I suppose I must apologise once again for yet another blog post sans birdy content.

Sunday, 13 December 2015

Sticking Up For Twitter

I just want to revisit Twitter for a mo. The recent social media post led to a bit of feedback which I think is worth attention.

Twitter gets flack. Here are a couple of typical criticisms...

A lot of folks on Twitter want to tell you the kettle's boiled, the toast is burnt or that their guppy has just given birth...and so on ad nauseum. The suggestion is: if you've got nothing to say, why say anything? A good question. If you're interested in trivia like this you can follow such micro-diarists; if not, you don't have to.
Some tweeters are too political. Stop press! People have opinions! Shock! Horror! To follow someone is not obligatory. Don't like their posts? Don't follow.

When people follow me on Twitter I will at some stage take a look at what they post. If I think it will interest, amuse or educate me, etc., I will follow them back. Some individuals with a Twitter account post nothing at all. Evidently they see Twitter for what it basically is - a source of digital reading material - and tap in to what interests them. Twitter is really just so many blogs with lots and lots of tiny posts. Reading any of it is a conscious choice. Interacting with any of it is a conscious choice. However, to label the whole thing as trite, superficial rubbish is entirely missing the point.

Another criticism is that Twitter only gives you 140 characters per post. What can you meaningfully say in just 140 characters? Fair question. There are (arguably) some examples below.

I posted this on Saturday, 7 February. It was kindly retweeted, thereby reaching a wider audience.
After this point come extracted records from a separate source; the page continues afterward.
Organism: Homo sapiens
Source: Harmonizome dataset GeneSigDB Published Gene Signatures
Set type: PubMedID
Association: gene-PubMedID associations by PubMedID of publication reporting gene signature
Measurement: association by data aggregation

Genes (25):
ALPL BGLAP BMP1 BMP10 BMP15 BMP2 BMP3 BMP4 BMP5 BMP6 BMP7 BMP8A BMP8B BMPR1A BMPR1B BMPR2 BST1 BST2 IBSP MEPE OTP POSTN PRG2 SPP1 UBL7

Gene list: 20035976-Figure1D
Study: PMID:20035976
Link: http://genesigdb.org/genesigdb/signaturedetail.jsp?signatureId=20035976-Figure1D
Organism: Homo sapiens
Source: Human Phenotype Ontology gene annotations

Genes with this phenotype in their diseases (6):
- CLCNKB (chloride voltage-gated channel Kb): Gitelman syndrome (ORPHA:358, very rare)
- CACNA1S (calcium voltage-gated channel subunit alpha1 S): Thyrotoxic periodic paralysis (ORPHA:79102, very frequent)
- SERPINA6 (serpin family A member 6): corticosteroid-binding globulin deficiency (OMIM:611489, 1/1)
- SLC12A3 (solute carrier family 12 member 3): Gitelman syndrome (ORPHA:358, very rare)
- KCNJ18 (potassium inwardly rectifying channel subfamily J member 18): Thyrotoxic periodic paralysis (ORPHA:79102, very frequent)
- GABRA3 (gamma-aminobutyric acid type A receptor subunit alpha3): Thyrotoxic periodic paralysis (ORPHA:79102, very frequent)

Phenotype: Decreased urinary potassium
A decreased concentration of potassium(1+) in the urine.
Identifier: HP:0012364
Synonyms: Decreased urinary K; Hypokaliuria; Hypokaluria; Low urine potassium levels
Parent terms: is a Abnormal urine potassium concentration
diapedesis
Homo sapiens, Gene Ontology annotations

The passage of a leukocyte between the tight junctions of endothelial cells lining blood vessels, typically the fourth and final step of cellular extravasation.

Identifier: GO:0050904
Parent terms: is a leukocyte migration; part of cellular extravasation
Aspect: biological process
Evidence codes: IDA direct assay; IEA electronic annotation; ISS sequence or structural similarity

Genes annotated directly (3):
- FER (FER tyrosine kinase): involved in, ISS; IEA
- ITGA4 (integrin subunit alpha 4): involved in, IEA
- PECAM1 (platelet and endothelial cell adhesion molecule 1): involved in, IDA PMID:19342684
FMO9P, AC005785.1, ENSG00000254678, TTC28-AS1, ENSG00000268186, SNTB1, WDFY3, MRM3, AGAP2-AS1, ENSG00000277129, ENSG00000257531, MT1E, LOC105370947, AC104506.1, TMEM11, STX6, STRBP, DENND3-AS1, TSR2, ENSG00000258620, LINC03227, ENSG00000224263, FGF22, LINC00896, AC073263.2,
TTBK2, ENSG00000281641, FCF1, AMPH, PCID2, ENSG00000283201, EMC8, STARD5, GBX2, AL355490.2, SERINC1, AP000777.1, DOCK4, RNU5D-1, ENSG00000260742, NOBOX, AP000487.2, ENSG00000275017, MIF, ENSG00000227398, FAM199X, UCP2, CCDC86, EEF1A1, NCAM2,
UTP23, SNORD60, KRTAP10-8, SEC61B, UQCC2, ENSG00000215158, OSGEPL1, PRR5, JPT1, SLC7A2-IT1, AC087257.1, ABHD14A-ACY1, ENSG00000256566, ENSG00000279069, SBNO2, RN7SL380P, KCNIP1, OR2G1P, JSRP1, ENSG00000260007, NEURL1, IFI35, CISD2, RNF145, AC011510.1,
AC116366.1, MBD3L1, H3-3A, TSPAN1, ENSG00000283602, RPL21P2, OSBPL5, RNU6-2, RNU4-9P, DPYD, ENSG00000248121, APOL1, C2CD5, RPRD1A, AC022364.1, LOC102723324, AL356310.1, SH2D6, GTF2IP12, SOD1, ENSG00000278896, NID2, MIR1915HG, RXYLT1, LINC02554,
ENSG00000267696, AASDHPPT, RXYLT1-AS1, THAP3, AC010913.1, ZNF646, ENSG00000260285, KHDRBS1, ICMT-DT, RNU7-140P, RNU6-135P, RN7SL832P, AC073263.1, PXN, SEPTIN10, ENSG00000228807, PDZPH1P, AC005486.1, AC106873.1, GALNS, ERP44, H3C9P, TUBG2, ARLNC1, BRAP,
FARSA-AS1, GIMAP1-GIMAP5, MIR3649, BRD2, NDP, TRIM3, CNBP, LINC01895, AC100778.3, RNY4P7, FOXF1, ENSG00000279340, GMCL1, DPF3, MYEOV, AC008937.1, CTIF, CLIC1, SLC25A28, TJAP1, LOC105370061, ATP6V1E1, MYO1E, SSTR5, TEX15,
SPIDR, RPL14, IL6R, AC103808.1, ENSG00000254762, SCGB2A2, GC, ENSG00000228903, PLD4, AVPI1, MIR181C, FNTA, YIPF1, KLF16, TLN1, RPL36AP48, RUFY3, AP001007.3, ENSG00000261884, HDAC4, LCA5, CCDC186, TPRG1L, PTPRC, CCDC42,
ZNF146, SQLE, SAP30BP, TBC1D22B, SPTA1, EBNA1BP2, FBXO39, AC074032.1, CCN5, USP37, SV2C, KNDC1, AL158835.2, RNA5SP19, ENSG00000268750, SMOC1, ENSG00000268400, AL138895.1, TNNT1, SULT6B1, ENSG00000283321, TFAP2E-AS1, ENSG00000276100, ENSG00000238063, SBSPON,
KMT5C, NUMA1, MIR6790, RPS6KB2, TMEM39B, AC010320.3, ENSG00000257718, MRPL9, DKK2, DCTN6-DT, ENSG00000280607, ENSG00000250356, MTND4P6, SLC24A3, TMEM91, ZNF681, RPL24, KIF5B, ZNF354B, YWHAZ, BTBD3, POSTN, ENSG00000224556, MEX3D, SNHG10,
LINC02914, TENT4B, MACROD1, ADPGK, ZBTB40, NAA15, TFAP2E, ENSG00000258653, FAM222A-AS1, C2CD2L, ZWILCH, ENSG00000226683, RAD9B, PBRM1, U73169.1, G3BP2, LSM14B, RNF139, H1-0, GGA1, TCFL5, TUBB8P1, DCP1B, ENSG00000111671, MIR5702,
KLRC3, SELPLG, AP000769.2, TP53INP1, KBTBD11, AL121845.4, PTER, ZNF597, B3GLCT, TLCD1, CASK, MAPK10-AS1, COL6A1, RABEP1, SMIM15, RPL36P6, IFI30, AC244034.2, ENSG00000226986, FAM178B, DIAPH3, GOLGB1, PFN1, SNORD24, TRAJ18,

By the end of the same day my unwanted publications had not only found a new home, but had also been picked up by relatives of the new custodian who coincidentally happened to be in the Seaton area that day, and were heading his way.
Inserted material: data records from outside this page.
# 16152586-Table1

Organism: Homo sapiens
Source: Harmonizome dataset GeneSigDB Published Gene Signatures
Set type: PubMedID
Association: gene-PubMedID associations by PubMedID of publication reporting gene signature
Measurement: association by data aggregation

Genes (14):
- CALM1 (calmodulin 1)
- DEK (DEK proto-oncogene)
- BCL2 (BCL2 apoptosis regulator)
- CASP8 (caspase 8)
- RAB31 (RAB31, member RAS oncogene family)
- DR1 (down-regulator of transcription 1)
- ERBB2 (erb-b2 receptor tyrosine kinase 2)
- RAD21 (RAD21 cohesin complex component)
- NRAS (NRAS proto-oncogene, GTPase)
- RAB6A (RAB6A, member RAS oncogene family)
- RAB34 (RAB34, member RAS oncogene family)
- SUMO1 (small ubiquitin like modifier 1)
- EGFR (epidermal growth factor receptor)
- EPHA1 (EPH receptor A1)

Study: PMID:16152586
Link: http://genesigdb.org/genesigdb/signaturedetail.jsp?signatureId=16152586-Table1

Read this sequence of posts from the bottom upwards. Notice that 140 characters wasn't enough in this case, but it ain't rocket science to use two posts if you need to! Again, thanks to retweeting I was put in touch with relevant interested parties and ended up satisfied that my random encounter with an unfortunate Otter had sent data which might be of use to where it should go. Thank you, Twitter.
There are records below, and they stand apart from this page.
Organism: Homo sapiens
Source: ChEA3 tissue library, endocrine glands
Content: genes co-expressed with the factor in samples of this tissue

Co-expressed genes (300):
TMEM191A, FTCDNL1, RP11-403I13.9, RP11-553K23.2, TUBA3D, PFN1P4, BBOF1, CMTM2, MBL1P, RP11-885B4.2, RP11-508N22.9, PIK3R6, RP1-302G2.5, SORD2P, AC092835.2, ADGRG3, CATSPERZ, TUBA3C, ALG1L2, RP11-262H14.11, ABHD16A, RP11-204M4.2, TDH, RP11-250H24.2, AC073464.7,
MT1X, AC090958.5, RPL23AP87, IFITM4P, AC131097.4, AC010980.2, RPL23AP1, DEFB131A, MAL2, RP11-248C1.3, MIPEPP3, MT1DP, SLC30A5, RP11-23J9.7, RP11-322E11.6, CD99P1, RPS21P4, RP11-403F21.4, GUCY2C, RP11-249L12.1, RP11-392E22.5, BMS1P3, RP11-15B24.5, RP11-903H12.5, C1QTNF3-AMACR,
CFAP99, RNF2P1, RP11-382B18.5, RP11-141C7.2, KIZ, CYP4F25P, XXBAC-BPG32J3.20, RP11-73B2.6, ZNF512, BP-2171C21.2, CEP164P1, ANKRD62P1, RP11-451G4.2, DEFB109A, RP5-905H7.10, RP11-303G3.6, TPTE2P1, PPP1R2, RP11-369J21.13, RP1-172N19.1, NUPR2, RP11-403I13.4, ULK4P1, PARP4P3, RNY4P13,
GFOD3P, RP11-266K4.1, CXorf51B, CTD-2547E10.6, NBPF5P, RP11-23J9.6, PPP1R2B, AC007875.2, RP11-353N4.5, DEFB109D, RP5-937E21.8, ENPP7P1, TRBV27, AC010547.9, ADAM7, CCDC179, RP11-794P6.2, AC096579.13, CXorf49, CXorf49B, RPSAP41, RP11-84A14.6, UGT2B17, HSFY2, CALML3,
RP11-141C7.5, MRPL35P3, RP11-96L14.8, RP11-402G3.5, SLC25A24P1, CCPG1, CAPN3, DDN, CTD-2313N18.7, TEX21P, OR6E1P, C16orf82, BMS1P21, RP11-322N21.2, ENPP7P4, ZNF705A, DEFB109B, RP11-402G3.3, SSPN, RP3-465N24.5, TRGV2, ACSM5P1, FAM236A, H3-4, GOLGA8M,
SAA2-SAA4, ZNF337, XX-FW81066F1.2, RP11-343C2.7, PGBD4P3, CTD-2134P3.2, C5orf67, IFNG, RP11-551L14.8, RP11-495P10.10, KRT89P, STAC3, HCG27, ATE1OSP, TTC36, SYNM, GLUD1P2, RNASE11, ZNF705EP, CH17-478G19.2, PCBP2, GREP1, ACOT6, ENPP7P3, MRLN,
PPP1R2P1, SPINK7, TP53TG3, PRB3, RP11-119D9.4, MYLK4, PRSS51, CTD-2285G11.1, CLDN34, TSSK1B, OR2C3, RP11-403P17.5, CD96, OFD1P6Y, ZNF518A, SULT1A3, RRN3P2, OR10R2, CALHM6, KLRA1P, RP11-1223D19.1, LY6L, PPP1R2P2, SCAMP1, PFN1P6,
RP11-206L10.8, RP11-702H23.2, TEX12, ZBTB32, C16orf46, RP11-815J4.6, KIAA0040, COCH, ALX3, CDR1, RP11-423H2.1, ANTXRL, RNASE4, RP11-1223D19.2, AC098826.5, RP11-368M16.7, H3P4, RP11-645C24.4, ANKRD18DP, MICE, ADAM5, DPYS, PRM2, AC213203.1, MED28P7,
BMS1P7, RP11-123K3.4, AC009120.3, RP11-131M6.1, CLEC12B, TRGV3, TPTE2P5, CDIPTOSP, OR10AB1P, OR10R3P, RP11-214K3.25, TRPC5OS, RP11-506K19.1, RP4-777O23.3, RP11-236F9.2, HMGB1P35, TMED11P, MEI4, AL450992.6, CH17-472G23.1, LILRA3, NUDT3, REP15, RP11-746M1.2, MCHR2,
BMS1P4, RP11-213G2.1, ANTXRLP1, AC005779.2, MMP12, RP11-295P9.13, RP11-55J15.2, RPSAP65, NBPF4, IL21, KCNJ10, SMURF2P1, RP11-104H15.12, MRPS31P4, ATXN3L, RP11-50E11.2, RP11-146B14.1, SUGT1P3, MRPL36, FRG2KP, ZCCHC18, MGAM2, CST13P, SPEM1, IGHE,
LA16C-306E5.2, ST7, RBMY1A1, GS1-259H13.13, IFT70A, UCHL3, HAPSTR1, CCDC180, PFN1P3, CTB-161M19.2, PDZK1P1, RPL23AP51, TMEM191B, AP005242.1, TTC4P1, LDC1P, GLUD1P3, SUGT1, FXYD6-FXYD2, RP11-157L3.6, AC007272.3, RP11-419C5.2, OR2A9P, AC018804.6, TMEM202,
C1QTNF9B, PLGLB2, CDK3, DES, RP11-611O2.3, RP11-407P15.1, DNAJB8, PGA4, RP11-392E22.9, KCNN3, KLHL31, PRM1, CFAP47, GS1-600G8.4, RP11-27I1.4, RP11-100G15.10, LMAN1L, IDI2, RBBP4P2, CTD-2666L21.1, RNASE2, XXBAC-BPG181B23.6, RP11-77K12.5, VPS11, RP6-24A23.6

Transcription factor: MYCN (MYCN proto-oncogene, bHLH transcription factor)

Everyone needs a good coffee shop. And a good coffee shop needs custom - especially when it's in the seething metropolis (not!) that is Seaton. Twitter is a great way to endorse a watering hole.


This one is nothing more than a micro-blog post. Imagine it on NQS, with more words. Designed merely to induce 'mmm, look at that' and 'lucky beggar!' type responses. And what's wrong with that?


A handy tip for the newly long-sighted, which of course is (at some stage) almost all of us over 40. Please consider a tweet like this as part of my NQS public service mandate.

Saturday, 12 December 2015

Of Other Common Birds...

Dear Mr Scilly
Yesterday's post disgusted me. Beautiful living creatures callously referred to as 'dross', as if they were so much worthless scum! You don't deserve to have such a wealth of wonderful birds to slowly and laboriously pick through in pursuit of your pathetic '24-carat gulls'. How vain. How shallow. Each and every seagull is of equal merit in my book, because they all look exactly the same.
Indignantly yours
R. Stroker

Yes, Robin is dead right, generally when it comes to gulls I am a vain and shallow ingrate. BHGs, Herring Gulls, etc. are just so much sawdust in the lucky dip barrel. However, I'm really not as bad as that sounds. From time to time I can get easily as much of a buzz from common birds as the rarer kind. One of those times is when they are in spectacular numbers. Like five years ago...


18 December 2010

Parting the curtains this morning revealed a couple of inches of snow. It looked so fantastic I was inspired to head out on foot, and was striding towards Black Hole Marsh by 08:00. I expected the sky to be full of birds on the move, but no, it was initially rather quiet. Heading up the river I spied a Ruff with some Lapwings, but little else to excite. The scenery was great though - here's a shot looking SW across BHM towards Seaton...


Gradually I became aware of calling Skylarks, and by the time I reached Colyford had seen about 300, mostly moving in a direction between W and SW. A quick check of Colyton WTW revealed the continuing presence of the popular wagtail that might be Eastern Yellow. The big field across the road looked highly dead, but I thought I should at least walk the footpath. A good decision. Lo and behold...

In total I saw 5 Woodlarks, including this one prodding about in the base of a hedge
Although the field had initially seemed empty I could see a few Skylarks shuffling around in the snow too, and immense fluke had me looking in exactly the right spot at the right time to see what appeared to be a Lapland Bunting fly briefly out from behind a weedy tussock. A careful approach confirmed my suspicions and gave me reasonable views but, being with Skylarks, I couldn't get close to it.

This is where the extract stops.